The all-electric vehicle range of the 2013 Chevrolet Volt will be 38 miles on a single charge, providing a three-mile EV range increase from the 2012 model. The miles per gallon equivalent (MPGe) will increase from 94 miles to 98 miles and the total range, including extended range operation, will be 380 miles.
Based on real-world experience by Volt owners since the vehicle launched in late 2010, engineers made minor changes to the material composition of the battery cell chemistry, resulting in improved performance and durability. Manganese spinel chemistry remains the foundation for the Volt’s battery system, but the amount of each material has been slightly modified to provide better life performance.
“The best way to explain what we’ve done at the cell level is to compare it to a cake batter recipe. Sometimes if you use more sugar and less vanilla you get a better tasting cake. We’ve done some work at the cell level to modify the ‘ingredients’ to make a better end result,” said Bill Wallace, GM director of Global Battery Systems Engineering. “This attention to detail will allow our customers to experience more pure EV range, which is the true benefit of owning a Volt.”

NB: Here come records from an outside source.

References:
[Baker 1985] Baker, J.O.; Prescott, J.M. A transition-state-analog inhibitor influences zinc-binding by Aeromonas aminopeptidase (1985), Biochem. Biophys. Res. Commun., 130, 1154-1160.
[Wilkes 1985] Wilkes, S.H.; Prescott, J.M. The slow, tight binding of bestatin and amastatin to aminopeptidases (1985), J. Biol. Chem., 260, 13154-13162.
[Prescott 1985] Prescott, J.M.; Wagner, F.W.; Holmquist, B.; Vallee, B.L. Spectral and kinetic studies of metal-substituted Aeromonas aminopeptidase: nonidentical, interacting metal-binding sites (1985), Biochemistry, 24, 5350-5356.
[Wilkes 1983] Wilkes, S.H.; Prescott, J.M. Stereospecificity of amino acid hydroxamate inhibition of aminopeptidases (1983), J. Biol. Chem., 258, 13517-13521.
[Prescott 1983] Prescott, J.M.; Wagner, F.W.; Holmquist, B.; Vallee, B.L. One hundred fold increased activity of Aeromonas aminopeptidase by sequential substitutions with Ni(II) or Cu(II) followed by zinc (1983), Biochem. Biophys. Res. Commun., 114, 646-652.
[Prescott 1976] Prescott, J.M.; Wilkes, S.H. Aeromonas aminopeptidase (1976), Methods Enzymol., 45, 530-543.
[Kettner 1974a] Kettner, C.; Glover, G.I.; Prescott, J.M. Kinetics of inhibition of Aeromonas aminopeptidase by leucine methyl ketone derivatives (1974), Arch. Biochem. Biophys., 165, 739-743.
[Kettner 1974b] Kettner, C.; Rodriguez-Absi, J.; Glover, G.I.; Prescott, J.M. The purification of Aeromonas aminopeptidase by affinity chromatography (1974), Arch. Biochem. Biophys., 162, 56-63.
[Wagner 1972] Wagner, F.W.; Wilkes, S.H.; Prescott, J.M. Specificity of Aeromonas aminopeptidase toward amino acid amides and dipeptides (1972), J. Biol. Chem., 247, 1208-1210.
[Prescott 1971] Prescott, J.M.; Wilkes, S.H.; Wagner, F.W.; Wilson, K.J. Aeromonas aminopeptidase. Improved isolation and some physical properties (1971), J. Biol. Chem., 246, 1756-1764.
[Prescott 1966] Prescott, J.M.; Wilkes, S.H. Aeromonas aminopeptidase: purification and some general properties (1966), Arch. Biochem. Biophys., 117, 328-336.
[Maekinen 1982a] Maekinen, K.K.; Maekinen, P.L.; Wilkes, S.H.; Bayliss, M.E.; Prescott, J.M. Chemical modification of Aeromonas aminopeptidase. Evidence for the involvement of tyrosyl and carboxyl groups in the activity of the enzyme (1982), Eur. J. Biochem., 128, 257-265.
[Maekinen 1982b] Maekinen, K.K.; Maekinen, P.L.; Wilkes, S.H.; Bayliss, M.E.; Prescott, J.M. Photochemical inactivation of Aeromonas aminopeptidase by 2,3-butanedione (1982), J. Biol. Chem., 257, 1765-1772.
[Schalk 1992] Schalk, C.; Remy, J.M.; Chevrier, B.; Moras, D.; Tarnus, C. Rapid purification of the Aeromonas proteolytica aminopeptidase: crystallization and preliminary X-ray data (1992), Arch. Biochem. Biophys., 294, 91-97.
[Chevrier 1996] Chevrier, B.; D'Orchymont, H.; Schalk, C.; Moras, D. The structure of the Aeromonas proteolytica aminopeptidase complexed with a hydroxamate inhibitor. Involvement in catalysis of Glu151 and two zinc ions of the co-catalytic unit (1996), Eur. J. Biochem., 237, 393-398.
[Ustynyuk 1999] Ustynyuk, L.; Bennett, B.; Edwards, T.; Holz, R.C. Inhibition of the aminopeptidase from Aeromonas proteolytica by aliphatic alcohols. Characterization of the hydrophobic substrate recognition site (1999), Biochemistry, 38, 11433-11439.
[Stamper 2001] Stamper, C.; Bennett, B.; Edwards, T.; Holz, R.C.; Ringe, D.; Petsko, G. Inhibition of the aminopeptidase from Aeromonas proteolytica by L-leucinephosphonic acid. Spectroscopic and crystallographic characterization of the transition state of peptide hydrolysis (2001), Biochemistry, 40, 7035-7046.
[Bienvenue 2002a] Bienvenue, D.L.; Gilner, D.; Holz, R.C. Hydrolysis of thionopeptides by the aminopeptidase from Aeromonas proteolytica: insight into substrate binding (2002), Biochemistry, 41, 3712-3719.
[Bienvenue 2002b] Bienvenue, D.L.; Mathew, R.S.; Ringe, D.; Holz, R.C. The aminopeptidase from Aeromonas proteolytica can function as an esterase (2002), J. Biol. Inorg. Chem., 7, 129-135.
[Desmarais 2002] Desmarais, W.T.; Bienvenue, D.L.; Bzymek, K.P.; Holz, R.C.; Petsko, G.A.; Ringe, D. The 1.20 A resolution crystal structure of the aminopeptidase from Aeromonas proteolytica complexed with tris: a tale of buffer inhibition (2002), Structure, 10, 1063-1072.
[Jankiewicz 2003] Jankiewicz, U.; Bielawski, W. The properties and functions of bacterial aminopeptidases (2003), Acta Microbiol. Pol., 52, 217-231.
[Schuerer 2004] Schuerer, G.; Lanig, H.; Clark, T. Aeromonas proteolytica aminopeptidase: an investigation of the mode of action using a quantum mechanical/molecular mechanical approach (2004), Biochemistry, 43, 5414-5427.
[Bzymek 2005a] Bzymek, K.P.; Moulin, A.; Swierczek, S.I.; Ringe, D.; Petsko, G.A.; Bennett, B.; Holz, R.C. Kinetic, spectroscopic, and X-ray crystallographic characterization of the functional E151H aminopeptidase from Aeromonas proteolytica (2005), Biochemistry, 44, 12030-12040.
[Chevrier 2004] Chevrier, B.; D'Orchymont, H. Vibrio aminopeptidase (2004), Handbook of Proteolytic Enzymes (Barrett, J. ; Rawlings, N. D. ; Woessner, J. F. , eds), 1, 963-965.
[Bzymek 2005b] Bzymek, K.P.; Swierczek, S.I.; Bennett, B.; Holz, R.C. Spectroscopic and thermodynamic characterization of the E151D and E151A altered leucine aminopeptidases from Aeromonas proteolytica (2005), Inorg. Chem., 44, 8574-8580.
[Bienvenue 2000] Bienvenue, D.L.; Bennett, B.; Holz, R.C. Inhibition of the aminopeptidase from Aeromonas proteolytica by L-leucinethiol: kinetic and spectroscopic characterization of a slow, tight-binding inhibitor-enzyme complex (2000), J. Inorg. Biochem., 78, 43-54.
[Bzymek 2004] Bzymek, K.P.; D'Souza, V.M.; Chen, G.; Campbell, H.; Mitchell, A.; Holz, R.C. Function of the signal peptide and N- and C-terminal propeptides in the leucine aminopeptidase from Aeromonas proteolytica (2004), Protein Expr. Purif., 37, 294-305.
[Kumar 2007] Kumar, A.; Periyannan, G.R.; Narayanan, B.; Kittell, A.W.; Kim, J.J.; Bennett, B. Experimental evidence for a metallohydrolase mechanism in which the nucleophile is not delivered by a metal ion: EPR spectrokinetic and structural studies of aminopeptidase from Vibrio proteolyticus (2007), Biochem. J., 403, 527-536.
[Albrecht 2006] Albrecht, S.; Defoin, A.; Salomon, E.; Tarnus, C.; Wetterholm, A.; Haeggstroem, J.Z. Synthesis and structure activity relationships of novel non-peptidic metallo-aminopeptidase inhibitors (2006), Bioorg. Med. Chem., 14, 7241-7257.
[Chen 2008] Chen, S.; Marino, T.; Fang, W.; Russo, N.; Himo, F. Peptide hydrolysis by the binuclear zinc enzyme aminopeptidase from Aeromonas proteolytica: A density functional theory study (2008), J. Phys. Chem. B, 112, 2494-2500.
[Ataie 2008] Ataie, N.J.; Hoang, Q.Q.; Zahniser, M.P.; Tu, Y.; Milne, A.; Petsko, G.A.; Ringe, D. Zinc coordination geometry and ligand binding affinity: the structural and kinetic analysis of the second-shell serine 228 residue and the methionine 180 residue of the aminopeptidase from Vibrio proteolyticus (2008), Biochemistry, 47, 7673-7683.
[Hartley 2009] Hartley, M.; Bennett, B. Heterologous expression and purification of Vibrio proteolyticus (Aeromonas proteolytica) aminopeptidase: a rapid protocol (2009), Protein Expr. Purif., 66, 91-101.
[Frey 2010] Frey, S.T.; Guilmet, S.L.; Egan, R.G.; Bennett, A.; Soltau, S.R.; Holz, R.C. Immobilization of the aminopeptidase from Aeromonas proteolytica on Mg2+/Al3+ layered double hydroxide particles (2010), ACS Appl. Mater. Interfaces, 2, 2828-2832.
[Albrecht 2011] Albrecht, S.; Al-Lakkis-Wehbe, M.; Orsini, A.; Defoin, A.; Pale, P.; Salomon, E.; Tarnus, C.; Weibel, J. Amino-benzosuberone: A novel warhead for selective inhibition of human aminopeptidase-N/CD13 (2011), Bioorg. Med. Chem., 19, 1434-1449.
[Perez-Sanchez 2011] Perez-Sanchez, G.; Leal-Guadarrama, L.; Trelles, I.; Perez, N.; Medina-Rivero, E. High-level production of a recombinant Vibrio proteolyticus leucine aminopeptidase and its use for N-terminal methionine excision from interferon alpha-2b (2011), Process Biochem., 46, 1825-1830.
[Hanaya 2012] Hanaya, K.; Suetsugu, M.; Saijo, S.; Yamato, I.; Aoki, S. Potent inhibition of dinuclear zinc(II) peptidase, an aminopeptidase from Aeromonas proteolytica, by 8-quinolinol derivatives: inhibitor design based on Zn2+ fluorophores, kinetic, and X-ray crystallographic study (2012), J. Biol. Inorg. Chem., 17, 517-529.
[Hernandez-Moreno 2014] Hernandez-Moreno, A.V.; Villasenor, F.; Medina-Rivero, E.; Perez, N.O.; Flores-Ortiz, L.F.; Saab-Rincon, G.; Luna-Barcenas, G. Kinetics and conformational stability studies of recombinant leucine aminopeptidase (2014), Int. J. Biol. Macromol., 64, 306-312 .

In addition, the total storage capacity of the Volt battery has been increased from 16 kWh of energy to 16.5 kWh, and engineers have expanded the state-of-charge window to use 10.8 kWh of the total battery energy – up from 10.3 kWh used in the 2012 model. The battery system maintains a buffer to ensure battery life, but that buffer has been reduced.
The improved EV range capability will result in slight increases to the Volt’s charge times. A full recharge using a 120V could take 10.5 hours and 4.25 hours using a 240V charging unit.
Cells with improved chemistry have accumulated 150,000 test miles to date. The tests have revealed less battery degradation, the ability to withstand temperatures as low as -30 degrees Celsius and less impact by energy throughput.
For the first 38 miles, the Volt can drive gas and tailpipe-emissions free using a full charge of electricity stored in its 16.5-kWh lithium-ion battery. When the Volt’s battery runs low, a gas-powered engine/generator seamlessly operates to extend the driving range another 344 miles on a full tank.
Based on our previous road tests of the Volt, we easily reached upward of 48 miles of all-electric driving during urban commutes thanks to regenerative braking putting power back into the battery. This 3 mile gain on the 2013 Volt could mean at least 6 additional miles of range in a real-world, local driving application along with improved winter performance, especially with the improved battery chemistry.